---- Entries provided
[Histidine biosynthesis, PRPP => histidine (module M00026, complete in this genome)]
(1) 5-Phospho-alpha-D-ribose 1-diphosphate <=> 1-(5-Phospho-D-ribosyl)-ATP. 1-(5-Phospho-D-ribosyl)-ATP + Diphosphate <=> ATP + 5-Phospho-alpha-D-ribose 1-diphosphate (R01071, EC 2.4.2.17). Catalysed by ATP phosphoribosyltransferase: hisG (NF868_14600); ATP phosphoribosyltransferase regulatory subunit: NF868_14605.
(2) 1-(5-Phospho-D-ribosyl)-ATP <=> Phosphoribosyl-AMP. 1-(5-Phospho-D-ribosyl)-ATP + H2O <=> Phosphoribosyl-AMP + Diphosphate (R04035, EC 3.6.1.31). Catalysed by phosphoribosyl-AMP cyclohydrolase / phosphoribosyl-ATP pyrophosphohydrolase: hisIE (NF868_14570).
(3) Phosphoribosyl-AMP <=> 5-(5-Phospho-D-ribosylaminoformimino)-1-(5-phosphoribosyl)-imidazole-4-carboxamide. Phosphoribosyl-AMP + H2O <=> 5-(5-Phospho-D-ribosylaminoformimino)-1-(5-phosphoribosyl)-imidazole-4-carboxamide (R04037, EC 3.5.4.19). Catalysed by phosphoribosyl-AMP cyclohydrolase / phosphoribosyl-ATP pyrophosphohydrolase: hisIE.
(4) 5-(5-Phospho-D-ribosylaminoformimino)-1-(5-phosphoribosyl)-imidazole-4-carboxamide <=> N-(5'-Phospho-D-1'-ribulosylformimino)-5-amino-1-(5''-phospho-D-ribosyl)-4-imidazolecarboxamide (R04640, EC 5.3.1.16). Catalysed by phosphoribosylformimino-5-aminoimidazole carboxamide ribotide isomerase: hisA (NF868_14580).
(5) N-(5'-Phospho-D-1'-ribulosylformimino)-5-amino-1-(5''-phospho-D-ribosyl)-4-imidazolecarboxamide <=> D-erythro-1-(Imidazol-4-yl)glycerol 3-phosphate. N-(5'-Phospho-D-1'-ribulosylformimino)-5-amino-1-(5''-phospho-D-ribosyl)-4-imidazolecarboxamide + L-Glutamine <=> D-erythro-1-(Imidazol-4-yl)glycerol 3-phosphate + 1-(5'-Phosphoribosyl)-5-amino-4-imidazolecarboxamide + L-Glutamate (R04558, EC 4.3.2.10). Catalysed by imidazole glycerol-phosphate synthase subunit HisF: hisF (NF868_14575); imidazole glycerol-phosphate synthase subunit HisH: hisH (NF868_14585).
(6) D-erythro-1-(Imidazol-4-yl)glycerol 3-phosphate <=> 3-(Imidazol-4-yl)-2-oxopropyl phosphate. D-erythro-1-(Imidazol-4-yl)glycerol 3-phosphate <=> 3-(Imidazol-4-yl)-2-oxopropyl phosphate + H2O (R03457, EC 4.2.1.19). Catalysed by imidazoleglycerol-phosphate dehydratase: hisB (NF868_14590).
(7) 3-(Imidazol-4-yl)-2-oxopropyl phosphate <=> L-Histidinol phosphate. L-Histidinol phosphate + 2-Oxoglutarate <=> 3-(Imidazol-4-yl)-2-oxopropyl phosphate + L-Glutamate (R03243, EC 2.6.1.9). Catalysed by histidinol-phosphate aminotransferase: hisC (NF868_09005).
(8) L-Histidinol phosphate <=> L-Histidinol. L-Histidinol phosphate + H2O <=> L-Histidinol + Orthophosphate (R03013, EC 3.1.3.15). Catalysed by histidinol-phosphatase (PHP family): hisJ (NF868_12230).
(9) L-Histidinol <=> L-Histidinal. L-Histidinol + NAD+ <=> L-Histidinal + NADH + H+ (R03012, EC 1.1.1.23). Catalysed by histidinol dehydrogenase: hisD (NF868_14595).
(10) L-Histidinal <=> L-Histidine. L-Histidinal + H2O + NAD+ <=> L-Histidine + NADH + H+ (R01163, EC 1.1.1.23). Catalysed by histidinol dehydrogenase: hisD.

[C5 isoprenoid biosynthesis, non-mevalonate pathway (module M00096, complete in this genome)]
(1) D-Glyceraldehyde 3-phosphate + Pyruvate <=> 1-Deoxy-D-xylulose 5-phosphate. Pyruvate + D-Glyceraldehyde 3-phosphate <=> 1-Deoxy-D-xylulose 5-phosphate + CO2 (R05636, EC 2.2.1.7). Catalysed by 1-deoxy-D-xylulose-5-phosphate synthase: dxs (NF868_09805).
(2) 1-Deoxy-D-xylulose 5-phosphate <=> 2-C-Methyl-D-erythritol 4-phosphate. 2-C-Methyl-D-erythritol 4-phosphate + NADP+ <=> 1-Deoxy-D-xylulose 5-phosphate + NADPH + H+ (R05688, EC 1.1.1.267). Catalysed by 1-deoxy-D-xylulose-5-phosphate reductoisomerase: dxr (NF868_07295).
(3) 2-C-Methyl-D-erythritol 4-phosphate <=> 4-(Cytidine 5'-diphospho)-2-C-methyl-D-erythritol. 2-C-Methyl-D-erythritol 4-phosphate + CTP <=> 4-(Cytidine 5'-diphospho)-2-C-methyl-D-erythritol + Diphosphate (R05633, EC 2.7.7.60). Catalysed by 2-C-methyl-D-erythritol 4-phosphate cytidylyltransferase: ispD (NF868_00610).
(4) 4-(Cytidine 5'-diphospho)-2-C-methyl-D-erythritol <=> 2-Phospho-4-(cytidine 5'-diphospho)-2-C-methyl-D-erythritol. 4-(Cytidine 5'-diphospho)-2-C-methyl-D-erythritol + ATP <=> 2-Phospho-4-(cytidine 5'-diphospho)-2-C-methyl-D-erythritol + ADP (R05634, EC 2.7.1.148). Catalysed by 4-diphosphocytidyl-2-C-methyl-D-erythritol kinase: ispE (NF868_00305).
(5) 2-Phospho-4-(cytidine 5'-diphospho)-2-C-methyl-D-erythritol <=> 2-C-Methyl-D-erythritol 2,4-cyclodiphosphate. 2-Phospho-4-(cytidine 5'-diphospho)-2-C-methyl-D-erythritol <=> 2-C-Methyl-D-erythritol 2,4-cyclodiphosphate + CMP (R05637, EC 4.6.1.12). Catalysed by 2-C-methyl-D-erythritol 2,4-cyclodiphosphate synthase: ispF (NF868_00615).
(6) 2-C-Methyl-D-erythritol 2,4-cyclodiphosphate <=> 1-Hydroxy-2-methyl-2-butenyl 4-diphosphate. 2-C-Methyl-D-erythritol 2,4-cyclodiphosphate + 2 Reduced ferredoxin <=> 1-Hydroxy-2-methyl-2-butenyl 4-diphosphate + H2O + 2 Oxidized ferredoxin (R08689, EC 1.17.7.1). Catalysed by (E)-4-hydroxy-3-methylbut-2-enyl-diphosphate synthase: ispG (NF868_10185). Alternatively: 1-Hydroxy-2-methyl-2-butenyl 4-diphosphate + H2O + Oxidized flavodoxin <=> 2-C-Methyl-D-erythritol 2,4-cyclodiphosphate + Reduced flavodoxin (R10859, EC 1.17.7.3). Catalysed by (E)-4-hydroxy-3-methylbut-2-enyl-diphosphate synthase: ispG.
(7) 1-Hydroxy-2-methyl-2-butenyl 4-diphosphate <=> Isopentenyl diphosphate. 1-Hydroxy-2-methyl-2-butenyl 4-diphosphate + 2 Reduced ferredoxin + 2 H+ <=> Isopentenyl diphosphate + 2 Oxidized ferredoxin + H2O (R05884, EC 1.17.7.4). Catalysed by 4-hydroxy-3-methylbut-2-en-1-yl diphosphate reductase: NF868_10245.
(8) Isopentenyl diphosphate <=> Dimethylallyl diphosphate (R01123, EC 5.3.3.2). Catalysed by isopentenyl-diphosphate Delta-isomerase: fni (NF868_09140).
--------
> _Task brief_:
Retype the records, line for line.

> _Answer section_:
[Histidine biosynthesis, PRPP => histidine (module M00026, complete in this genome)]
(1) 5-Phospho-alpha-D-ribose 1-diphosphate <=> 1-(5-Phospho-D-ribosyl)-ATP. 1-(5-Phospho-D-ribosyl)-ATP + Diphosphate <=> ATP + 5-Phospho-alpha-D-ribose 1-diphosphate (R01071, EC 2.4.2.17). Catalysed by ATP phosphoribosyltransferase: hisG (NF868_14600); ATP phosphoribosyltransferase regulatory subunit: NF868_14605.
(2) 1-(5-Phospho-D-ribosyl)-ATP <=> Phosphoribosyl-AMP. 1-(5-Phospho-D-ribosyl)-ATP + H2O <=> Phosphoribosyl-AMP + Diphosphate (R04035, EC 3.6.1.31). Catalysed by phosphoribosyl-AMP cyclohydrolase / phosphoribosyl-ATP pyrophosphohydrolase: hisIE (NF868_14570).
(3) Phosphoribosyl-AMP <=> 5-(5-Phospho-D-ribosylaminoformimino)-1-(5-phosphoribosyl)-imidazole-4-carboxamide. Phosphoribosyl-AMP + H2O <=> 5-(5-Phospho-D-ribosylaminoformimino)-1-(5-phosphoribosyl)-imidazole-4-carboxamide (R04037, EC 3.5.4.19). Catalysed by phosphoribosyl-AMP cyclohydrolase / phosphoribosyl-ATP pyrophosphohydrolase: hisIE.
(4) 5-(5-Phospho-D-ribosylaminoformimino)-1-(5-phosphoribosyl)-imidazole-4-carboxamide <=> N-(5'-Phospho-D-1'-ribulosylformimino)-5-amino-1-(5''-phospho-D-ribosyl)-4-imidazolecarboxamide (R04640, EC 5.3.1.16). Catalysed by phosphoribosylformimino-5-aminoimidazole carboxamide ribotide isomerase: hisA (NF868_14580).
(5) N-(5'-Phospho-D-1'-ribulosylformimino)-5-amino-1-(5''-phospho-D-ribosyl)-4-imidazolecarboxamide <=> D-erythro-1-(Imidazol-4-yl)glycerol 3-phosphate. N-(5'-Phospho-D-1'-ribulosylformimino)-5-amino-1-(5''-phospho-D-ribosyl)-4-imidazolecarboxamide + L-Glutamine <=> D-erythro-1-(Imidazol-4-yl)glycerol 3-phosphate + 1-(5'-Phosphoribosyl)-5-amino-4-imidazolecarboxamide + L-Glutamate (R04558, EC 4.3.2.10). Catalysed by imidazole glycerol-phosphate synthase subunit HisF: hisF (NF868_14575); imidazole glycerol-phosphate synthase subunit HisH: hisH (NF868_14585).
(6) D-erythro-1-(Imidazol-4-yl)glycerol 3-phosphate <=> 3-(Imidazol-4-yl)-2-oxopropyl phosphate. D-erythro-1-(Imidazol-4-yl)glycerol 3-phosphate <=> 3-(Imidazol-4-yl)-2-oxopropyl phosphate + H2O (R03457, EC 4.2.1.19). Catalysed by imidazoleglycerol-phosphate dehydratase: hisB (NF868_14590).
(7) 3-(Imidazol-4-yl)-2-oxopropyl phosphate <=> L-Histidinol phosphate. L-Histidinol phosphate + 2-Oxoglutarate <=> 3-(Imidazol-4-yl)-2-oxopropyl phosphate + L-Glutamate (R03243, EC 2.6.1.9). Catalysed by histidinol-phosphate aminotransferase: hisC (NF868_09005).
(8) L-Histidinol phosphate <=> L-Histidinol. L-Histidinol phosphate + H2O <=> L-Histidinol + Orthophosphate (R03013, EC 3.1.3.15). Catalysed by histidinol-phosphatase (PHP family): hisJ (NF868_12230).
(9) L-Histidinol <=> L-Histidinal. L-Histidinol + NAD+ <=> L-Histidinal + NADH + H+ (R03012, EC 1.1.1.23). Catalysed by histidinol dehydrogenase: hisD (NF868_14595).
(10) L-Histidinal <=> L-Histidine. L-Histidinal + H2O + NAD+ <=> L-Histidine + NADH + H+ (R01163, EC 1.1.1.23). Catalysed by histidinol dehydrogenase: hisD.

[C5 isoprenoid biosynthesis, non-mevalonate pathway (module M00096, complete in this genome)]
(1) D-Glyceraldehyde 3-phosphate + Pyruvate <=> 1-Deoxy-D-xylulose 5-phosphate. Pyruvate + D-Glyceraldehyde 3-phosphate <=> 1-Deoxy-D-xylulose 5-phosphate + CO2 (R05636, EC 2.2.1.7). Catalysed by 1-deoxy-D-xylulose-5-phosphate synthase: dxs (NF868_09805).
(2) 1-Deoxy-D-xylulose 5-phosphate <=> 2-C-Methyl-D-erythritol 4-phosphate. 2-C-Methyl-D-erythritol 4-phosphate + NADP+ <=> 1-Deoxy-D-xylulose 5-phosphate + NADPH + H+ (R05688, EC 1.1.1.267). Catalysed by 1-deoxy-D-xylulose-5-phosphate reductoisomerase: dxr (NF868_07295).
(3) 2-C-Methyl-D-erythritol 4-phosphate <=> 4-(Cytidine 5'-diphospho)-2-C-methyl-D-erythritol. 2-C-Methyl-D-erythritol 4-phosphate + CTP <=> 4-(Cytidine 5'-diphospho)-2-C-methyl-D-erythritol + Diphosphate (R05633, EC 2.7.7.60). Catalysed by 2-C-methyl-D-erythritol 4-phosphate cytidylyltransferase: ispD (NF868_00610).
(4) 4-(Cytidine 5'-diphospho)-2-C-methyl-D-erythritol <=> 2-Phospho-4-(cytidine 5'-diphospho)-2-C-methyl-D-erythritol. 4-(Cytidine 5'-diphospho)-2-C-methyl-D-erythritol + ATP <=> 2-Phospho-4-(cytidine 5'-diphospho)-2-C-methyl-D-erythritol + ADP (R05634, EC 2.7.1.148). Catalysed by 4-diphosphocytidyl-2-C-methyl-D-erythritol kinase: ispE (NF868_00305).
(5) 2-Phospho-4-(cytidine 5'-diphospho)-2-C-methyl-D-erythritol <=> 2-C-Methyl-D-erythritol 2,4-cyclodiphosphate. 2-Phospho-4-(cytidine 5'-diphospho)-2-C-methyl-D-erythritol <=> 2-C-Methyl-D-erythritol 2,4-cyclodiphosphate + CMP (R05637, EC 4.6.1.12). Catalysed by 2-C-methyl-D-erythritol 2,4-cyclodiphosphate synthase: ispF (NF868_00615).
(6) 2-C-Methyl-D-erythritol 2,4-cyclodiphosphate <=> 1-Hydroxy-2-methyl-2-butenyl 4-diphosphate. 2-C-Methyl-D-erythritol 2,4-cyclodiphosphate + 2 Reduced ferredoxin <=> 1-Hydroxy-2-methyl-2-butenyl 4-diphosphate + H2O + 2 Oxidized ferredoxin (R08689, EC 1.17.7.1). Catalysed by (E)-4-hydroxy-3-methylbut-2-enyl-diphosphate synthase: ispG (NF868_10185). Alternatively: 1-Hydroxy-2-methyl-2-butenyl 4-diphosphate + H2O + Oxidized flavodoxin <=> 2-C-Methyl-D-erythritol 2,4-cyclodiphosphate + Reduced flavodoxin (R10859, EC 1.17.7.3). Catalysed by (E)-4-hydroxy-3-methylbut-2-enyl-diphosphate synthase: ispG.
(7) 1-Hydroxy-2-methyl-2-butenyl 4-diphosphate <=> Isopentenyl diphosphate. 1-Hydroxy-2-methyl-2-butenyl 4-diphosphate + 2 Reduced ferredoxin + 2 H+ <=> Isopentenyl diphosphate + 2 Oxidized ferredoxin + H2O (R05884, EC 1.17.7.4). Catalysed by 4-hydroxy-3-methylbut-2-en-1-yl diphosphate reductase: NF868_10245.
(8) Isopentenyl diphosphate <=> Dimethylallyl diphosphate (R01123, EC 5.3.3.2). Catalysed by isopentenyl-diphosphate Delta-isomerase: fni (NF868_09140).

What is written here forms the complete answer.